┌──

Tricarboxylic acid cycle and glyoxylate/dicarboxylate metabolism in Homo sapiens
Subsystem of blankName (bsc-life/mteapy), a genome-scale metabolic model of Homo sapiens. It holds 35 reactions and 48 genes.

reaction | equation | compartment | EC | gene rule | PMID
acetyl-CoA:oxaloacetate C-acetyltransferase [(pro-S)-carboxymethyl-forming, ADP-phosphorylating] | ATP + citrate + CoA => acetyl-CoA + ADP + OAA + Pi | cytosol | 2.3.3.8 | ACLY | 1371749, 7417478
(S)-malate:NAD+ oxidoreductase | H+ + NADH + OAA <=> malate + NAD+ | cytosol | 1.1.1.37 | MDH1 or MDH1B | 6625603, 7305925
(S)-malate hydro-lyase (fumarate-forming) | fumarate + H2O <=> malate | cytosol | 4.2.1.2 | FH | 7287666
(S)-malate hydro-lyase (fumarate-forming) | fumarate + H2O <=> malate | mitochondria | 4.2.1.2 | FH | 7287666
(S)-malate:NAD+ oxidoreductase | H+ + NADH + OAA <=> malate + NAD+ | mitochondria | 1.1.1.37 | MDH2 | 6625603, 7305925
citrate hydroxymutase | citrate <=> isocitrate | cytosol | 4.2.1.3 | ACO1 | 15263083, 16511074
Isocitrate:NADP+ oxidoreductase (decarboxylating) | isocitrate + NADP+ <=> AKG + CO2 + NADPH | cytosol | 1.1.1.42 | IDH1 | 10521434, 15173171
citrate hydro-lyase (cis-aconitate-forming) | cis-aconitate + H2O <=> citrate | mitochondria | 4.2.1.3 | ACO2 | 15263083, 16511074
acetyl-CoA:oxaloacetate C-acetyltransferase (thioester-hydrolysing) | citrate + CoA + H+ <=> acetyl-CoA + H2O + OAA | mitochondria | 2.3.3.1, 2.3.3.3 | CS | 12549038
D-glycerate:NADP+ 2-oxidoreductase | H+ + hydroxypyruvate + NADPH => glycerate + NADP+ | cytosol | 1.1.1.79, 1.1.1.81 | GRHPR | 2689175, 4835376, 8120891, 9463747
ATP:(R)-glycerate 2-phosphotransferase | ATP + glycerate => 2-phospho-D-glycerate + ADP + H+ | cytosol | - | - | -
isocitrate hydro-lyase (cis-aconitate-forming) | cis-aconitate + H2O <=> isocitrate | mitochondria | 4.2.1.3 | ACO2 | 15263083, 16511074
isocitrate:NAD+ oxidoreductase (decarboxylating) | isocitrate + NAD+ => AKG + CO2 + NADH | mitochondria | 1.1.1.41 | IDH3G and IDH3B and IDH3A | -
Isocitrate:NADP+ oxidoreductase (decarboxylating) | isocitrate + NADP+ <=> AKG + CO2 + NADPH | mitochondria | 1.1.1.42 | IDH2 | -
MAR04209 | AKG + H+ + thiamin-PP => 3-carboxy-1-hydroxypropyl-ThPP + CO2 | mitochondria | 1.2.4.2 | OGDH or DHTKD1 or OGDHL | 10676873, 3207422
MAR06413 | 3-carboxy-1-hydroxypropyl-ThPP + lipoamide => S-succinyldihydrolipoamide + thiamin-PP | mitochondria | 1.2.4.2 | OGDH or DHTKD1 or OGDHL | 10676873
succinyl-CoA:enzyme N6-(dihydrolipoyl)lysine S-succinyltransferase | CoA + S-succinyldihydrolipoamide <=> dihydrolipoamide + succinyl-CoA | mitochondria | 2.3.1.61 | DLST | 8076640, 9620315
succinyl-CoA:acetoacetate CoA-transferase | acetoacetate + succinyl-CoA => acetoacetyl-CoA + succinate | mitochondria | 2.8.3.5 | OXCT1 or OXCT2 | 8751852
Succinate:CoA ligase (GDP-forming) | CoA + GTP + succinate <=> GDP + Pi + succinyl-CoA | mitochondria | 6.2.1.4 | (SUCLG1 and SUCLG2) or (SUCLA2 and SUCLG1) | 2943604, 3422742, 3956747, 9765291
Succinate:CoA ligase (ADP-forming) | ADP + Pi + succinyl-CoA <=> ATP + CoA + succinate | mitochondria | 6.2.1.5 | (SUCLG1 and SUCLG2) or (SUCLA2 and SUCLG1) | 2943604, 3956747, 9765291
succinate:quinone oxidoreductase | fumarate + ubiquinol <=> succinate + ubiquinone | mitochondria | 1.3.5.1 | SDHA and SDHB and SDHC and SDHD | 2843227
succinate:FAD oxidoreductase | FADH2 + fumarate <=> FAD + succinate | mitochondria | 1.3.5.1 | SDHA and SDHB and SDHC and SDHD | -
glycolate:oxygen 2-oxidoreductase | glycolate + O2 => glyoxalate + H2O2 | peroxisome | 1.1.3.15 | HAO1 or HAO2 | -
Glyoxylate:oxygen oxidoreductase | glyoxalate + H2O + O2 => H+ + H2O2 + oxalate | peroxisome | 1.1.3.15 | HAO1 or HAO2 | -
MAR08772 | ATP + D-xylulose => ADP + D-xylulose-1-phosphate + H+ | cytosol | 2.7.1.3 | KHK | -
L-xylulose 1-phosphate glycolaldehyde-lyase (glycerone-phosphate-forming) | D-xylulose-1-phosphate <=> DHAP + glycolaldehyde | cytosol | 4.1.2.13 | ALDOC or ALDOB or ALDOA | -
glycolaldehyde:NAD+ oxidoreductase | glycolaldehyde + H2O + NAD+ => glycolate + 2 H+ + NADH | cytosol | 1.2.1.4, 1.2.1.5 | ALDH3B1 or ALDH3A2 or ALDH3A1 or ALDH3B2 or ALDH9A1 or ALDH7A1 or ALDH1A3 | -
hydroxypyruvate carboxy-lyase (glycolaldehyde-forming) | H+ + hydroxypyruvate => CO2 + glycolaldehyde | cytosol | - | - | -
hydroxypyruvate carboxy-lyase (glycolaldehyde-forming) | H+ + hydroxypyruvate => CO2 + glycolaldehyde | mitochondria | - | - | -
glycolaldehyde:NAD+ oxidoreductase | glycolaldehyde + H2O + NAD+ => glycolate + 2 H+ + NADH | mitochondria | 1.2.1.3 | ALDH3A2 or ALDH2 or ALDH1B1 or ALDH9A1 or ALDH7A1 | -
glycolate:NADP+ oxidoreductase | glyoxalate + H+ + NADPH => glycolate + NADP+ | mitochondria | - | GRHPR | -
MAR08780 | glyoxalate + H2O + NAD+ => 2 H+ + NADH + oxalate | cytosol | 1.1.1.27 | LDHB or LDHC or LDHAL6A or LDHD or LDHAL6B | -
D-Glycerate:NAD+ 2-oxidoreductase | H+ + hydroxypyruvate + NADH => glycerate + NAD+ | cytosol | 1.1.1.79, 1.1.1.81 | GRHPR | -
Hydroxypyruvate Reductase (NADH) | 3 H+ + 2 hydroxypyruvate + NADH => NAD+ + 2 (S)-Glycerate | cytosol | 1.1.1.27 | LDHB or LDHA or LDHC or LDHAL6A or LDHD or LDHAL6B | 14635115, 5635456
Malate Dehydrogenase, Peroxisomal | NAD+ + malate <=> H+ + NADH + OAA | peroxisome | - | - | 17173541
1. MAR02029, EC 1.14.14.1
   2 H+ + O2 + testosterone => 19-hydroxytestosterone + H2O  (cytosol)
   Genes: CYP3A43 or CYP2D6 or CYP3A5 or CYP2C18 or CYP2E1 or CYP2J2 or CYP19A1 or CYP1B1 or CYP2C9 or CYP2C8 or CYP1A1 or CYP1A2 or CYP4B1 or CYP2U1 or CYP3A4 or CYP3A7 or CYP2C19 or CYP2S1 or CYP4F11 or CYP4Z1 or CYP4F12 or CYP4X1 or CYP4F8 or CYP2B6 or CYP2F1 or CYP2A13 or CYP2A7 or CYP2A6

2. MAR02030, EC 1.14.14.1
   19-hydroxytestosterone + 2 H+ + O2 => 19-oxo-testosterone + 2 H2O  (cytosol)
   Genes: CYP3A43 or CYP2D6 or CYP3A5 or CYP2C18 or CYP2E1 or CYP2J2 or CYP19A1 or CYP1B1 or CYP2C9 or CYP2C8 or CYP1A1 or CYP1A2 or CYP4B1 or CYP2U1 or CYP3A4 or CYP3A7 or CYP2C19 or CYP2S1 or CYP4F11 or CYP4Z1 or CYP4F12 or CYP4X1 or CYP4F8 or CYP2B6 or CYP2F1 or CYP2A13 or CYP2A7 or CYP2A6

3. MAR02031, EC 1.14.14.1
   19-oxo-testosterone + NADPH + O2 => estradiol-17beta + formate + H2O + NADP+  (cytosol)
   Genes: CYP3A43 or CYP2D6 or CYP3A5 or CYP2C18 or CYP2E1 or CYP2J2 or CYP19A1 or CYP1B1 or CYP2C9 or CYP2C8 or CYP1A1 or CYP1A2 or CYP4B1 or CYP2U1 or CYP3A4 or CYP3A7 or CYP2C19 or CYP2S1 or CYP4F11 or CYP4Z1 or CYP4F12 or CYP4X1 or CYP4F8 or CYP2B6 or CYP2F1 or CYP2A13 or CYP2A7 or CYP2A6

4. MAR02042, EC 1.14.14.1
   estradiol-17beta + H+ + NADPH + O2 => 2-hydroxyestradiol-17beta + H2O + NADP+  (cytosol)
   Genes: CYP3A43 or CYP2D6 or CYP3A5 or CYP2C18 or CYP2E1 or CYP2J2 or CYP19A1 or CYP1B1 or CYP2C9 or CYP2C8 or CYP1A1 or CYP1A2 or CYP4B1 or CYP2U1 or CYP3A4 or CYP3A7 or CYP2C19 or CYP2S1 or CYP4F11 or CYP4Z1 or CYP4F12 or CYP4X1 or CYP4F8 or CYP2B6 or CYP2F1 or CYP2A13 or CYP2A7 or CYP2A6
   Evidence: PMID 9380738

5. MAR02044, EC 2.1.1.6
   2-hydroxy-3-methoxy-17beta-estradiol + H+ + SAH <=> 2-hydroxyestradiol-17beta + SAM  (cytosol)
   Genes: COMT
   Evidence: PMID 9380738, 11559542

6. MAR02045, EC 2.1.1.6
   2-hydroxyestradiol-17beta + SAM <=> 2-methoxyestradiol-17beta + H+ + SAH  (cytosol)
   Genes: COMT
   Evidence: PMID 11559542

7. MAR02099, EC 1.11.1.7, 1.11.1.8, 1.11.2.2
   17beta-estradiol-2,3-semiquinone + 2 H2O <=> 2-hydroxyestradiol-17beta + H+ + H2O2  (cytosol)
   Genes: MPO or TPO or PRDX6 or EPX or LPO

8. MAR02046, EC 1.14.13.67
   estradiol-17beta + H+ + NADPH + O2 => 4-hydroxy-17beta-estradiol + H2O + NADP+  (cytosol)
   Genes: CYP3A4
   Evidence: PMID 1449532, 9380738

9. MAR02048, EC 2.1.1.6
   4-hydroxy-17beta-estradiol + SAM <=> 4-methoxy-17beta-estradiol + H+ + SAH  (cytosol)
   Genes: COMT
   Evidence: PMID 9380738, 11559542

10. MAR02088, EC 1.11.1.7, 1.11.1.8, 1.11.2.2
   17beta-estradiol-3,4-semiquinone + 2 H2O <=> 4-hydroxy-17beta-estradiol + H2O2  (cytosol)
   Genes: MPO or TPO or PRDX6 or EPX or LPO

11. 19-hydroxyandrostenedione,NADPH---hemoprotein reductase:oxygen 19-oxidoreductase (MAR02032), EC 1.14.14.1
   4-androstene-3,17-dione + 2 H+ + O2 => 19-hydroxyandrostenedione + H2O  (cytosol)
   Genes: CYP3A43 or CYP2D6 or CYP3A5 or CYP2C18 or CYP2E1 or CYP2J2 or CYP19A1 or CYP1B1 or CYP2C9 or CYP2C8 or CYP1A1 or CYP1A2 or CYP4B1 or CYP2U1 or CYP3A4 or CYP3A7 or CYP2C19 or CYP2S1 or CYP4F11 or CYP4Z1 or CYP4F12 or CYP4X1 or CYP4F8 or CYP2B6 or CYP2F1 or CYP2A13 or CYP2A7 or CYP2A6

12. MAR02033, EC 1.14.14.1
   19-hydroxyandrostenedione + 2 H+ + O2 => 19-oxoandrostenedione + 2 H2O  (cytosol)
   Genes: CYP3A43 or CYP2D6 or CYP3A5 or CYP2C18 or CYP2E1 or CYP2J2 or CYP19A1 or CYP1B1 or CYP2C9 or CYP2C8 or CYP1A1 or CYP1A2 or CYP4B1 or CYP2U1 or CYP3A4 or CYP3A7 or CYP2C19 or CYP2S1 or CYP4F11 or CYP4Z1 or CYP4F12 or CYP4X1 or CYP4F8 or CYP2B6 or CYP2F1 or CYP2A13 or CYP2A7 or CYP2A6

13. 19-oxoandrostenedione,NADPH---hemoprotein reductase:oxygen oxidoreductase (aromatizing, formate-forming) (MAR02034), EC 1.14.14.1
   19-oxoandrostenedione + NADPH + O2 => estrone + formate + H2O + NADP+  (cytosol)
   Genes: CYP3A43 or CYP2D6 or CYP3A5 or CYP2C18 or CYP2E1 or CYP2J2 or CYP19A1 or CYP1B1 or CYP2C9 or CYP2C8 or CYP1A1 or CYP1A2 or CYP4B1 or CYP2U1 or CYP3A4 or CYP3A7 or CYP2C19 or CYP2S1 or CYP4F11 or CYP4Z1 or CYP4F12 or CYP4X1 or CYP4F8 or CYP2B6 or CYP2F1 or CYP2A13 or CYP2A7 or CYP2A6

14. Estradiol-17beta:NADP+ 17-oxidoreductase (MAR02036), EC 1.1.1.62
   estrone + H+ + NADPH => estradiol-17beta + NADP+  (cytosol)
   Genes: HSD17B6 or HSD17B2 or HSD17B1 or HSD17B7 or HSD17B12 or HSD17B11 or HSD17B8
   Evidence: PMID 19027824

15. 3'-Phosphoadenylylsulfate:estrone 3-sulfotransferase (MAR02037), EC 2.8.2.4
   estrone + PAPS => estrone 3-sulfate + H+ + PAP  (cytosol)
   Genes: SULT1E1 or SULT1A1

16. Estrone 3-sulfate sulfohydrolase (MAR02038), EC 3.1.6.1, 3.1.6.2
   estrone 3-sulfate + H2O => estrone + H+ + sulfate  (cytosol)
   Genes: ARSD or STS or ARSL

17. MAR02049, EC 1.14.13.67
   estrone + H+ + NADPH + O2 => 4-hydroxyestrone + H2O + NADP+  (cytosol)
   Genes: CYP3A4
   Evidence: PMID 9380738, 1449532

18. MAR02052, EC 2.1.1.6
   4-hydroxyestrone + SAM <=> 4-methoxyestrone + H+ + SAH  (cytosol)
   Genes: COMT
   Evidence: PMID 9380738, 11559542

19. MAR02076, EC 1.11.1.7, 1.11.1.8, 1.11.2.2
   4-hydroxyestrone + H+ + H2O2 <=> estrone-3,4-semiquinone + 2 H2O  (cytosol)
   Genes: MPO or TPO or PRDX6 or EPX or LPO
O-glycan degradation in Streptococcus agalactiae GB00884
Subsystem of AGORA2 Streptococcus agalactiae GB00884, a genome-scale metabolic model of Streptococcus agalactiae GB00884, version 2.01. It holds 4 reactions and 1 gene.

- CMP-N-acetyl-beta-neuraminate(2-) + ganglioside GM1 <=> CMP + GD1b + proton in the cytosol. GD1b synthase, encoded by SAG0344_RS111990.
- N-Acetyl-D-galactosaminyl-1,4-beta-N-acetylneuraminyl-2,3-alpha-D- galactosyl-1,4-beta-D-glucosylceramide + CMP-N-acetyl-beta-neuraminate(2-) <=> CMP + GD2 + proton in the cytosol. GD2 synthase, encoded by SAG0344_RS111990.
- CMP-N-acetyl-beta-neuraminate(2-) + GT1a <=> CMP + GQ1 + proton in the cytosol. GQ1 synthase, encoded by SAG0344_RS111990.
- CMP-N-acetyl-beta-neuraminate(2-) + N-acetylneuraminosyl-D-galactosyl-N-acetyl-D-galactosaminyl-(N-acetylneuraminosyl)-D-galactosyl-D-glucosylceramide dianion <=> CMP + GT1b + proton in the cytosol. GT1b synthase, encoded by SAG0344_RS111990.
Leucine biosynthesis, 2-oxoisovalerate => 2-oxoisocaproate (module M00432, complete in this genome):
(1) 3-Methyl-2-oxobutanoic acid + Acetyl-CoA <=> alpha-Isopropylmalate. alpha-Isopropylmalate + CoA <=> Acetyl-CoA + 3-Methyl-2-oxobutanoic acid + H2O (R01213, EC 2.3.3.13). Catalysed by 2-isopropylmalate synthase: Dalk_0564, Dalk_0565.
(2) alpha-Isopropylmalate <=> (2R,3S)-3-Isopropylmalate. alpha-Isopropylmalate <=> 2-Isopropylmaleate + H2O (R03968, EC 4.2.1.33). Catalysed by 3-isopropylmalate/(R)-2-methylmalate dehydratase large subunit: Dalk_0181; 3-isopropylmalate/(R)-2-methylmalate dehydratase small subunit: Dalk_0180. Then: (2R,3S)-3-Isopropylmalate <=> 2-Isopropylmaleate + H2O (R04001, EC 4.2.1.33). Catalysed by 3-isopropylmalate/(R)-2-methylmalate dehydratase large subunit: Dalk_0181; 3-isopropylmalate/(R)-2-methylmalate dehydratase small subunit: Dalk_0180.
(3) (2R,3S)-3-Isopropylmalate => 4-Methyl-2-oxopentanoate. (2R,3S)-3-Isopropylmalate + NAD+ <=> (2S)-2-Isopropyl-3-oxosuccinate + NADH + H+ (R04426, EC 1.1.1.85). Catalysed by 3-isopropylmalate dehydrogenase: Dalk_1240. Then: 4-Methyl-2-oxopentanoate + CO2 <=> (2S)-2-Isopropyl-3-oxosuccinate (R01652). Non-enzymatic.

dTDP-L-Rha biosynthesis, Glc-1P => dTDP-L-Rha (module M00793, complete in this genome):
(1) D-Glucose 1-phosphate <=> dTDP-glucose. dTTP + D-Glucose 1-phosphate <=> Diphosphate + dTDP-glucose (R02328, EC 2.7.7.24). Catalysed by glucose-1-phosphate thymidylyltransferase: Dalk_1488.
(2) dTDP-glucose <=> dTDP-4-oxo-6-deoxy-D-glucose. dTDP-glucose <=> dTDP-4-oxo-6-deoxy-D-glucose + H2O (R06513, EC 4.2.1.46). Catalysed by dTDP-glucose 4,6-dehydratase: Dalk_0475.
(3) dTDP-4-oxo-6-deoxy-D-glucose <=> dTDP-4-dehydro-beta-L-rhamnose (R06514, EC 5.1.3.13). Catalysed by dTDP-4-dehydrorhamnose 3,5-epimerase: Dalk_1489.
(4) dTDP-4-dehydro-beta-L-rhamnose <=> dTDP-L-rhamnose. dTDP-L-rhamnose + NADP+ <=> dTDP-4-dehydro-beta-L-rhamnose + NADPH + H+ (R02777, EC 1.1.1.133). Catalysed by dTDP-4-dehydrorhamnose reductase: Dalk_2507.

Heme biosynthesis, archaea, siroheme => heme (module M00847, complete in this genome):
(1) Siroheme <=> 12,18-Didecarboxysiroheme. Siroheme <=> 12,18-Didecarboxysiroheme + 2 CO2 (R12000, EC 4.1.1.111). Catalysed by siroheme decarboxylase: Dalk_4142, Dalk_4278.
(2) 12,18-Didecarboxysiroheme <=> Fe-coproporphyrin III (R12001). Catalysed by Fe-coproporphyrin III synthase: Dalk_0945, Dalk_3858.
(3) Fe-coproporphyrin III <=> Heme. Fe-coproporphyrin III + 2 S-Adenosyl-L-methionine <=> Heme + 2 CO2 + 2 5'-Deoxyadenosine + 2 L-Methionine (R12002, EC 1.3.98.6). Catalysed by AdoMet-dependent heme synthase: Dalk_3856.

Cysteine biosynthesis, serine => cysteine (module M00021, complete in this genome):
(1) L-Serine <=> O-Acetyl-L-serine. L-Serine + Acetyl-CoA <=> O-Acetyl-L-serine + CoA (R00586, EC 2.3.1.30). Catalysed by serine O-acetyltransferase: Dalk_2650.
(2) O-Acetyl-L-serine + Hydrogen sulfide <=> L-Cysteine. O-Acetyl-L-serine + Hydrogen sulfide <=> L-Cysteine + Acetate (R00897, EC 2.5.1.47). Catalysed by cysteine synthase: Dalk_2651.

Histidine biosynthesis, PRPP => histidine (module M00026, partly present):
(1) 5-Phospho-alpha-D-ribose 1-diphosphate <=> 1-(5-Phospho-D-ribosyl)-ATP. 1-(5-Phospho-D-ribosyl)-ATP + Diphosphate <=> ATP + 5-Phospho-alpha-D-ribose 1-diphosphate (R01071, EC 2.4.2.17). Catalysed by ATP phosphoribosyltransferase: Dalk_3406.
(2) 1-(5-Phospho-D-ribosyl)-ATP <=> Phosphoribosyl-AMP. Reaction R04035. No gene of this genome is placed on this step.
(3) Phosphoribosyl-AMP <=> 5-(5-Phospho-D-ribosylaminoformimino)-1-(5-phosphoribosyl)-imidazole-4-carboxamide. Phosphoribosyl-AMP + H2O <=> 5-(5-Phospho-D-ribosylaminoformimino)-1-(5-phosphoribosyl)-imidazole-4-carboxamide (R04037, EC 3.5.4.19). Catalysed by phosphoribosyl-AMP cyclohydrolase: Dalk_3405.
(4) 5-(5-Phospho-D-ribosylaminoformimino)-1-(5-phosphoribosyl)-imidazole-4-carboxamide <=> N-(5'-Phospho-D-1'-ribulosylformimino)-5-amino-1-(5''-phospho-D-ribosyl)-4-imidazolecarboxamide (R04640, EC 5.3.1.16). Catalysed by phosphoribosylformimino-5-aminoimidazole carboxamide ribotide isomerase: Dalk_3078.
(5) N-(5'-Phospho-D-1'-ribulosylformimino)-5-amino-1-(5''-phospho-D-ribosyl)-4-imidazolecarboxamide <=> D-erythro-1-(Imidazol-4-yl)glycerol 3-phosphate. N-(5'-Phospho-D-1'-ribulosylformimino)-5-amino-1-(5''-phospho-D-ribosyl)-4-imidazolecarboxamide + L-Glutamine <=> D-erythro-1-(Imidazol-4-yl)glycerol 3-phosphate + 1-(5'-Phosphoribosyl)-5-amino-4-imidazolecarboxamide + L-Glutamate (R04558, EC 4.3.2.10). Catalysed by imidazole glycerol-phosphate synthase subunit HisF: Dalk_0635, Dalk_1314, Dalk_2581; imidazole glycerol-phosphate synthase subunit HisH: Dalk_0634, Dalk_1315, Dalk_3651.
(6) D-erythro-1-(Imidazol-4-yl)glycerol 3-phosphate <=> 3-(Imidazol-4-yl)-2-oxopropyl phosphate. D-erythro-1-(Imidazol-4-yl)glycerol 3-phosphate <=> 3-(Imidazol-4-yl)-2-oxopropyl phosphate + H2O (R03457, EC 4.2.1.19). Catalysed by imidazoleglycerol-phosphate dehydratase: Dalk_3080.
(7) 3-(Imidazol-4-yl)-2-oxopropyl phosphate <=> L-Histidinol phosphate. L-Histidinol phosphate + 2-Oxoglutarate <=> 3-(Imidazol-4-yl)-2-oxopropyl phosphate + L-Glutamate (R03243, EC 2.6.1.9). Catalysed by histidinol-phosphate aminotransferase: Dalk_0177, Dalk_0935.
(8) L-Histidinol phosphate <=> L-Histidinol. L-Histidinol phosphate + H2O <=> L-Histidinol + Orthophosphate (R03013, EC 3.1.3.15). Catalysed by histidinol-phosphatase (PHP family): Dalk_2955.
(9) L-Histidinol <=> L-Histidinal. L-Histidinol + NAD+ <=> L-Histidinal + NADH + H+ (R03012, EC 1.1.1.23). Catalysed by histidinol dehydrogenase: Dalk_0826.
(10) L-Histidinal <=> L-Histidine. L-Histidinal + H2O + NAD+ <=> L-Histidine + NADH + H+ (R01163, EC 1.1.1.23). Catalysed by histidinol dehydrogenase: Dalk_0826.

└──

TASK GOAL:
Lines holding the word "hydroxyestrone" in the entries above are the ones to pull out. Copy them all.

SOLUTION FOR THIS EXERCISE:
   estrone + H+ + NADPH + O2 => 4-hydroxyestrone + H2O + NADP+  (cytosol)
   4-hydroxyestrone + SAM <=> 4-methoxyestrone + H+ + SAH  (cytosol)
   4-hydroxyestrone + H+ + H2O2 <=> estrone-3,4-semiquinone + 2 H2O  (cytosol)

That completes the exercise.